The signs and symptoms of complicated grief include:
- Never-ending focus on the loss, to the exclusion of everything else
- Feelings of intense, daily longing
- Numbness and feelings of detachment
- Depression
- Inability to manage daily affairs because of the overwhelming nature of the grief
- Constant feelings that life is meaninglessness
- Irritability, inability to co-exist with others
- Replaying aspects of the person’s death over and over in the mind
- Lack of involvement in the world, spending all non-working hours at home, usually alone
- Bitterness and anger toward the world
- Withdrawal from family life or social activities
- Lack of trust in others, cynicism about people’s good intentions
- Either intense attachment to, or total rejection of, reminders of the departed person
- Negative emotions are constantly triggered by exposure to those reminders, or by memories of the lost loved one
- Suicidal thoughts, feeling like death is the most attractive alternative
If nothing changes, these mourning symptoms can become debilitating and a serious condition that necessitates mental health therapy.

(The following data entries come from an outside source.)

# GOBP_POSITIVE_REGULATION_OF_MAPK_CASCADE

Organism: Homo sapiens
Source: MSigDB 2026.2.Hs, GO biological process

positive regulation of MAPK cascade

Members (424):
NOTCH2 AGER IL1R1 EPGN VEGFA MIF AKAP12 KSR1 ADAM9 CIB1 PIK3R5 RAF1 ARRB2 LRRK2 PLA2G1B WNT7A GAREM1 HGF IL1RAP EZH2 PIK3CG XIAP DDT PJA2 OSM
GPNMB GRM5 IL6R OR2AT4 ACKR3 ITGB3 MAP2K1 PRKCA PTK2B LPAR1 SOD1 NPY5R MOS GPR37 MAP3K11 IL6ST DUSP15 ACTA2 BMP4 IGF1R IGFBP6 GPBAR1 TNFRSF19 PRMT1 FSHR
BMP2 DAB2IP ITGA1 ARL6IP5 ZC3H12A TNFRSF11A DVL2 FGA EDN1 NOX4 PDCD10 GDF6 TLR6 CCR7 S100A7 LAPTM5 MST1R ABCA7 ERP29 CRKL FERMT2 TNIK OPRK1 GADD45A MIR519D
CX3CL1 BCAR3 CFLAR NECAB2 JCAD GDF15 PLCB1 ADRA2C SLCO3A1 MIR27A SDCBP FCGR2B FZD7 FFAR4 CD74 FGF16 MAPKBP1 EGF EDN3 MTURN RET JAK2 AVPI1 NTRK1 ROBO1
DUSP19 PIK3R6 MBIP WNT16 HAND2 LILRA5 APELA NRXN1 ZNF622 IGF2 SPRY2 PDE8A ALOX15 ADAM8 MAP4K2 GPR37L1 CD27 MIRLET7B RELL2 CXCL17 IAPP NPSR1 NTRK3 FGF6 NTRK2
PLA2G2A FGF4 HMGB1 MADD PTPRC KIT PRXL2C CD81 IL11RA GHR NRG1 FCRL3 SRC CSF1R RASSF2 SPHK1 SH3RF3 DNAJC27 DHX33 THBS1 TAOK1 DRD4 INS MIR181A2 CARD9
LYN CCL19 HTR2B ELANE DDR2 NPNT MAP3K4 FGF22 TGFB1 TMEM219 TGFB2 EGFR NGF FZD10 ALOX12B CASR TNFSF11 MIR181D PDGFD ADRA1A TREM2 BMPER PELI2 FLT4 LGALS9
TIPE3 MIR24-1 F2R SHC1 BIRC8 RYK NR2C2 PHB1 P2RY1 PTPN22 MAP3K7 LAT SASH1 IL2RB RASGRP1 MAP3K10 FGG RAPGEF2 DSTYK CCDC88C KLHDC10 PDE8B LEP TGFA IL27RA
GADD45B EDA2R VEGFB MINK1 NDRG4 PDGFRB MAPK8IP3 LAMTOR1 EIF2AK2 RAP1A IL2RG BIRC7 ARHGAP8 FGFR2 CD40 FGF8 GPR183 CHI3L1 FBXW7 MAPK8IP1 PLA2G5 SEMA7A GPR55 INSR FGF17
MAP2K7 NAMPT PPIA ARRB1 MIR92A1 S100A12 TAOK3 MFHAS1 FPR2 NEK10 IL27 GH1 NPS FGF18 PLCG2 KDR DKK1 ADRA2B TEK FGF23 HAVCR2 NODAL HIPK2 IL34 CCL21
GRM4 ROCK2 PDGFA ADRB2 TENM1 FGF1 INAVA MARCO PYCARD ALKAL2 PTPN11 ADCYAP1 FGF19 SH3RF1 DUSP22 KRAS RIT2 EPHA4 MIR126 SEMA4C TPD52L1 DENND2B GADD45G ADRA2A GNAI2
FGF2 PTPRJ DVL3 MIR23A MAP3K12 IL11 MIR181B1 SCIMP AXIN1 GAS6 NELFE FGF5 TRAF7 HTR2C IL15 DRD2 AKAP13 MAPK3 ADRB3 GCG MAP4K1 NAIP FLT3 HRAS FGF10
PTPN1 HTR2A SH3RF2 CD36 LTBR CHRNA7 MID1 TAOK2 PRKCZ C5AR1 CCR1 BRAF NRP1 PRKD2 FGFR4 SOX2 SEMA3A RELL1 TLR9 EDAR ROCK1 AVPR1B ADORA2A TRIM5 UNC5CL
GSDME NKD1 MYDGF TRAF2 FGF3 GHRL INHBA RASGRF1 NOTCH1 PDGFB WNT4 CLEC7A TLR3 OPRM1 DSC2 NRK PECAM1 F2RL1 IL1A STK25 TRAF6 ANGPT1 ICAM1 CCL3 RIPK1
GCNT2 CARTPT SERPINF2 P2RY6 CD44 FGF20 MC5R GPER1 PHB2 SPI1 TBX1 PDGFC IGF1 ERN2 FLT1 SLAMF1 EPO GRM1 TNF NPY MYOC RAMP3 FGB ADORA1 MAP3K5
EPHA8 CRIPTO GFRAL IL6 CRK APOE ERBB4 THPO MAPK8IP2 FGF21 FGF9 ERBB2 MT3 IL13 TIRAP IL26 EBI3 NOD2 IL13RA2 APP STK39 MIR21 GLIPR2 IL15RA CAV2
WNT7B MIR27B WWC1 WNT5A FGFR1 IQGAP1 LIF ALKAL1 CRACR2A FGFR3 FGF7 IL1B ADRA1B CALCR SLC30A10 TRAF4 NTF3 CCN2 PDGFRA MEF2C TRPV4 ERN1 ERBB3 RNF13

Exact source: GO:0043410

People who have been overwhelmed by sorrow for a lengthy period of time may choose to terminate their own life, therefore discussion of suicide by men and women in grieving should be regarded seriously at all times.

Diagnosing Complicated Grief
Complicated grieving is not an officially recognized diagnosis as yet.
However, an analogous illness (Persistent Complex Bereavement Disorder) is recognized as a “Condition for Further Study” in the most recent version of the American Psychiatric Association’s Diagnostic and Statistical Manual of Mental Disorders (DSM-5).
As research continues to confirm its actuality and impact, it will most likely be acknowledged as a legitimate mental health illness in future editions.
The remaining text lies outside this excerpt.